> Required action
Select every line below containing the word "Isotridecanoyl".

Records provided: Begin

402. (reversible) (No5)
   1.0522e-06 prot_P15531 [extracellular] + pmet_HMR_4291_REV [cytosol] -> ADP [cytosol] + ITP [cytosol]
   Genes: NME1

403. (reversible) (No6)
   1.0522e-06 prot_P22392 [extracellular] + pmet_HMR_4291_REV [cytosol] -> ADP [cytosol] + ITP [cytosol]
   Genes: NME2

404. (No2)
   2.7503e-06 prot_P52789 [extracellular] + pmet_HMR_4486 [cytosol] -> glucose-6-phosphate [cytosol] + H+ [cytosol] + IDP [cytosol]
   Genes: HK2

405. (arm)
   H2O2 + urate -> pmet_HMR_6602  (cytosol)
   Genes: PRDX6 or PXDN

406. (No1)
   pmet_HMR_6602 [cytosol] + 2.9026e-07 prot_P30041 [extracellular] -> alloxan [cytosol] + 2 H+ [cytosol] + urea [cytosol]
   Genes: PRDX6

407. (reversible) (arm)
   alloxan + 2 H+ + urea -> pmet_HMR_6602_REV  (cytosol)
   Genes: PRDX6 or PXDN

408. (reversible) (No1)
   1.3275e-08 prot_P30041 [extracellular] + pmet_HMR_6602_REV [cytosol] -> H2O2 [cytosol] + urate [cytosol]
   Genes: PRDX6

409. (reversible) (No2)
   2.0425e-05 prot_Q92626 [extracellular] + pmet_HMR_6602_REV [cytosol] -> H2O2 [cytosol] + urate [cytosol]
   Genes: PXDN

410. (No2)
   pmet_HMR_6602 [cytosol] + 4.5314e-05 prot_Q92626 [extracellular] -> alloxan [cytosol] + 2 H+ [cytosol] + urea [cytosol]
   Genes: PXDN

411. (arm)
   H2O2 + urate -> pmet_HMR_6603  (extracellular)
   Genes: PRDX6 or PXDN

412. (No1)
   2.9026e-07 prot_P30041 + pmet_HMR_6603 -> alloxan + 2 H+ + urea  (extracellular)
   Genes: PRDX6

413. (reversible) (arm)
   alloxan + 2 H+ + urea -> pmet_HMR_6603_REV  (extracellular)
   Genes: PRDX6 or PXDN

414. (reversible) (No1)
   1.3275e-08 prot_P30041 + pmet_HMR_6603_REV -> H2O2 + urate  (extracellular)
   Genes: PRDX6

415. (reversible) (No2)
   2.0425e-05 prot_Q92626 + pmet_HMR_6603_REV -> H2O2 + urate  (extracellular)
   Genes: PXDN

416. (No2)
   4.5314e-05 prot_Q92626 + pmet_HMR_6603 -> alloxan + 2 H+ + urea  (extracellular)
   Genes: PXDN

Records provided: End
Records provided: Begin

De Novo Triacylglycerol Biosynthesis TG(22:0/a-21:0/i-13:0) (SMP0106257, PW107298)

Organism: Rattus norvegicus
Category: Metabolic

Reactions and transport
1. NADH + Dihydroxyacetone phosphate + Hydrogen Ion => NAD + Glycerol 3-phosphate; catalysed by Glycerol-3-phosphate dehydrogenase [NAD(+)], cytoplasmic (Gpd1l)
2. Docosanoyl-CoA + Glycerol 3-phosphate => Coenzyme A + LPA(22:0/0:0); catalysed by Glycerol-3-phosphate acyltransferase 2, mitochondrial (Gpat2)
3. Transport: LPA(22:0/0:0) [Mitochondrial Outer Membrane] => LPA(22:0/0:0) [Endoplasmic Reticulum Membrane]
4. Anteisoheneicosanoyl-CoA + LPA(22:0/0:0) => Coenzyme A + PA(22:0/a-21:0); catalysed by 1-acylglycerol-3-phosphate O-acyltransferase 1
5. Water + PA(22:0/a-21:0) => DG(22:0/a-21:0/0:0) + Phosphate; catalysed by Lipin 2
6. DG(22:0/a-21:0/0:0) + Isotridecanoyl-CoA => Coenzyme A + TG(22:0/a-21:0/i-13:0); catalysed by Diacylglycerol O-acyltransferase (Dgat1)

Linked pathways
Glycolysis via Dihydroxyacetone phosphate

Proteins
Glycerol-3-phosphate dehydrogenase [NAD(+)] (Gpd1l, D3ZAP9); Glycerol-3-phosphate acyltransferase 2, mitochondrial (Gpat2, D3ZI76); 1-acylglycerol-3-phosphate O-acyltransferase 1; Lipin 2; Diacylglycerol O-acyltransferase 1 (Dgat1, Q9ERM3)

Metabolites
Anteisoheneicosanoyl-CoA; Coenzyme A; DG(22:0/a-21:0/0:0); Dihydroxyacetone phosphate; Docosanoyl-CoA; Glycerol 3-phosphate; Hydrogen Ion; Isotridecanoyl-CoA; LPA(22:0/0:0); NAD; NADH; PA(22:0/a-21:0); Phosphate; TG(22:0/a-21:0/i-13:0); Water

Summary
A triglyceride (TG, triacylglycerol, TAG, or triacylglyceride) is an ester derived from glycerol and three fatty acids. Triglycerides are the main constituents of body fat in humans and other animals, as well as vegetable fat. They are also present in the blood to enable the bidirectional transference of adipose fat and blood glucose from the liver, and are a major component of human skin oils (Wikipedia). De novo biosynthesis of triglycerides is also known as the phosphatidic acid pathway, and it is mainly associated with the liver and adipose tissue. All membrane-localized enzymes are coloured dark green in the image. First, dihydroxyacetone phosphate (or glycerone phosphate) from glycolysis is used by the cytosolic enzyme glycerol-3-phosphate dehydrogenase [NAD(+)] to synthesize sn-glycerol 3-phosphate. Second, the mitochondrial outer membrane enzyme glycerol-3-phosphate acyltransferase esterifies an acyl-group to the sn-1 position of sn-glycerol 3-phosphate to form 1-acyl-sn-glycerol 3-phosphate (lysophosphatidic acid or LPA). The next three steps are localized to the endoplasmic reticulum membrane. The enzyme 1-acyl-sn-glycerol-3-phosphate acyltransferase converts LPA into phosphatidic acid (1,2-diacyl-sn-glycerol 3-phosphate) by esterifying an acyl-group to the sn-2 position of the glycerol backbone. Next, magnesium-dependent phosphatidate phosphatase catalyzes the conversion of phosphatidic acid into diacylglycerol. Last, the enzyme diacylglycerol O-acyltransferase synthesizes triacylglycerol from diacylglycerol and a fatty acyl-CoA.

Records provided: End

> Written answer
6. DG(22:0/a-21:0/0:0) + Isotridecanoyl-CoA => Coenzyme A + TG(22:0/a-21:0/i-13:0); catalysed by Diacylglycerol O-acyltransferase (Dgat1)
Anteisoheneicosanoyl-CoA; Coenzyme A; DG(22:0/a-21:0/0:0); Dihydroxyacetone phosphate; Docosanoyl-CoA; Glycerol 3-phosphate; Hydrogen Ion; Isotridecanoyl-CoA; LPA(22:0/0:0); NAD; NADH; PA(22:0/a-21:0); Phosphate; TG(22:0/a-21:0/i-13:0); Water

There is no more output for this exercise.